Appearing on Ted Koppel’s Nightline Town Meeting on January 27, Congressman Meehan said, “Our policy in Iraq is failing.” But on Sunday, January 30, 2005 the Iraqi people proved him wrong. The people of Iraq spoke, for the first time in fifty years, in a voice that was loud and clear - they chose democracy. This would never have occurred without America’s strong political and economic support for the emergence of a democratic process in Iraq, and it would not have happened without the presence of a strong American military machine on the ground. It could never have been the outcome of a “failing policy”.
Meehan said, "Iraqis have grown tired of an occupation that has provided them neither security nor meaningful sovereignty." But what could be more meaningful than free elections and an exuberant population establishing their own sovereignty through the power of free elections?

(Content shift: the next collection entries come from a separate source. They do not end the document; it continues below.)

Organism: Homo sapiens
Source: ChEA3 tissue library, retina
Content: genes co-expressed with the factor in samples of this tissue

Co-expressed genes (300):
HPD TEKT5 AC007325.2 IGFALS RP11-235D19.4 MGP FGF16 COL9A3 PRRX1 KL PRODH PLAC9 TNNC1 RP11-666A20.3 CXCL12 TSPAN10 PTGDR SULF1 UBL4B HPGD SELENOM DDIT4L C17orf107 COL14A1 LRCOL1
ITPKB SLC22A31 RP11-468E2.6 CDX1 PPDPFL BCAM SCARB1 RPL39P40 COL8A2 LGALS3BP FCGRT IGHV1-24 SPNS2 CTD-2206G10.2 PTGDS RP4-717M23.2 AEBP1 RCN3 OGN ACOX2 IFNL3P1 DPP7 FMOD KLHDC7A FGFR3
GAS2L1P1 ADAMTSL4 RPL37P15 ASPG BAIAP2 FIBIN TMEM139 SLC29A4 MFRP GSTP1 CPZ ITGB4 KLK11 HSPB3 NPAS1 PLTP ALDH4A1 SDHDP6 RAPSN PI16 MYH14 WFS1 IL21 GAL3ST2 LMF1
CADM4 PLK5 GDF1 TPRN TRIM47 CLDN3 C4A GLYATL3 ARHGEF3 HAND2 MAN1C1 COL9A2 CPVL ODAM LCN10 DOK7 RENBP TXNDC11 BBLN GAS2L1P2 FGFR2 PYGM CLDN19 TMEM151A SLC7A8
PLCD1 SGK1 FZD8 CDKN1C KCNJ8 ISLR IL33 PITX2 TGFB3 GSX2 BAIAP2L2 MEDAG SNRPGP3 TMEM205 SELENBP1 BSG ECRG4 IDH2 CYP27A1 PF4V1 ALX4 CLIC3 PMP22 BMP5 CYP2W1
ADAMTSL2 PIP5K1C RP11-934B9.3 DIRAS3 ERF SFTPD LHX2 OXT OLFML3 TNFRSF14 PRSS41 GSN CLIC6 VMO1 ZNF280A SMARCE1P5 SLC35D3 KCNQ1 TYR RPL30P10 BOC SLC9B2 TMEM125 LHFPL6 TIMP3
SLC4A4 SLC24A5 ZNF511-PRAP1 KCNQ4 FOLR1 TNXB TCEA1P3 CDH3 PENK SLC16A8 LRRN2 CA4 SLC4A2 CYTL1 SLC7A4 AC090505.5 PLD3 UNC13D PGAM2 KLK12 PGR KRT19 RP11-586K12.13 SSH3 TPD52L1
CSF1R GHDC TRPV4 ARMC8P1 RPL13AP17 PRSS33 NUDT14 ASAP3 NUCB1 LSR CERS1 SLC45A2 ISOC2 GBGT1 SFRP5 RP11-788M5.3 PLIN4 RPRM NAGLU PHETA2 DNAJC4 PPFIBP2 CRB3 TOMM20P3 GEM
C2CD4D MAN2B1 TOM1 ALG12 ST3GAL4 RP11-369J21.13 SLC44A4 SNTA1 SGCA PMEL METRNL ZMYND15 CDH19 CNPY3 TSPAN15 GDPD5 SERPINF2 HSPB7 DSC1 ABCD1 LINC02572 STIM1 CDHR5 PPP1R14A UGP2
SPINT1 TMEM59 AGA GPR143 ITGA8 NHERF1 CDO1 SMIM1 SLC2A1 SDF2L1 BMP4 PAK4 PLXNB3 NYX MT-CO1 ATP5MC1P3 RTP4 TNFSF13 FOXC1 AJ239318.1 RP11-220H4.2 ABCA2 REEP5 ASB12 SOX10
CES1 BGN NPC2 RP11-357E16.1 RILP ARSA AGTRAP CYB5R2 COL20A1 NFIX PDPN CIC TUBB4A LNX2 MYBPH TMEM255A PAK6 SLC26A7 TMEM86A SREBF1 ATP5F1EP1 OGDH TMEM191A SHISA5 TRAV28
BIRC7 TEX2 CTSO G6PC3 TUBA8 RP11-494O16.3 GPAA1 PDLIM3 SEMA3B TIMP1 MMP15 PDK2 HBZP1 AQP1 CA9 FBLN5 TMEM88 ATRAID HACL2 CBX3P7 PLEKHG3 SIL1 MSGN1 SLC5A6 UPK3B

Transcription factor: GSC (goosecoid homeobox)
# IgE receptor activity

Organism: Xenopus tropicalis
Source: Gene Ontology annotations
Aspect: molecular function
Evidence codes: IBA biological aspect of ancestor

Combining with an immunoglobulin of the IgE isotype via the Fc region, and transmitting the signal from one side of the membrane to the other to initiate a change in cell activity.

Genes annotated directly (1):
- fcer1g (Fc epsilon receptor Ig): enables, IBA

Identifier: GO:0019767
Parent terms: is a immunoglobulin receptor activity
Organism: Homo sapiens
Source: DSigDB
Evidence: text mining of abstracts

Genes named with it (1):
- CCL28 (C-C motif chemokine ligand 28): PMID 20144131, 22512267, 23114773, 22290955, 21937186

Compound: Anidulafungin
Gene list: Immune reconstitution inflammatory syndrome [IRIS]
Species: Homo sapiens
Database: Enrichr library DisGeNET
Set type: genes associated with a disease
Resource: https://www.disgenet.org

Genes (10):
- IL10 (interleukin 10)
- IL6 (interleukin 6)
- IFNG (interferon gamma)
- CXCL8 (C-X-C motif chemokine ligand 8)
- IL23R (interleukin 23 receptor)
- CRP (C-reactive protein)
- IL2 (interleukin 2)
- IL22 (interleukin 22)
- IL17A (interleukin 17A)
- TNF (tumor necrosis factor)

Indiscriminately bombing local civilians is not the action of a “native insurgency”. And coming out to vote by the millions at great personal risk is not the action of people who feel they are occupied.
Iraq has a long way to go to achieve the independence and freedom from fear for which they yearn. The acts of terror will not stop just because the elections have taken place, and a publicly programmed withdrawal of American troops from Iraq will do far more harm than good. It will take continued show of moral courage to face down this enemy and the Iraqis will need the continued help and support of those who have already put their own lives at risk so that Iraq can become truly free.
Ilana Freedman is a specialist in counter-terrorism and Managing Partner of Gerard Group International LLC in Tyngsborough.